Propanoate metabolism in an organism or community that the file does not name
Subsystem of AAA023J06 (celawson87/reverseEcology), a genome-scale metabolic model of an organism or community that the file does not name. It holds 3 reactions and 1 gene.
The model file names no subsystems; reactions are grouped by the subsystem or pathway that their identifiers have in BiGG, VMH, KEGG or MetaCyc.

- Propionyladenylate + CoA => AMP + Propionyl-CoA in the cytosol. Propinol adenylate:CoA ligase (AMP-forming) (EC 6.2.1.1, 6.2.1.17), encoded by AAA023J06_CDS_1299.
- Propionate + ATP + CoA <=> ADP + Phosphate + Propionyl-CoA in the cytosol. Propanoate:CoA ligase (ADP-forming) (EC 6.2.1.13), encoded by unknown gene and AAA023J06_CDS_1299.
- PPi + Propionyladenylate => H+ + Propionate + ATP in the cytosol. Propanoate:CoA ligase (AMP-forming) (EC 6.2.1.1, 6.2.1.17), encoded by AAA023J06_CDS_1299.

##########

● **How to complete this task**:
Reproduce exactly the line bearing "- Propionyladenylate +" and all the lines that come after it in the records above; add nothing.

● **Solved exercise**:
- Propionyladenylate + CoA => AMP + Propionyl-CoA in the cytosol. Propinol adenylate:CoA ligase (AMP-forming) (EC 6.2.1.1, 6.2.1.17), encoded by AAA023J06_CDS_1299.
- Propionate + ATP + CoA <=> ADP + Phosphate + Propionyl-CoA in the cytosol. Propanoate:CoA ligase (ADP-forming) (EC 6.2.1.13), encoded by unknown gene and AAA023J06_CDS_1299.
- PPi + Propionyladenylate => H+ + Propionate + ATP in the cytosol. Propanoate:CoA ligase (AMP-forming) (EC 6.2.1.1, 6.2.1.17), encoded by AAA023J06_CDS_1299.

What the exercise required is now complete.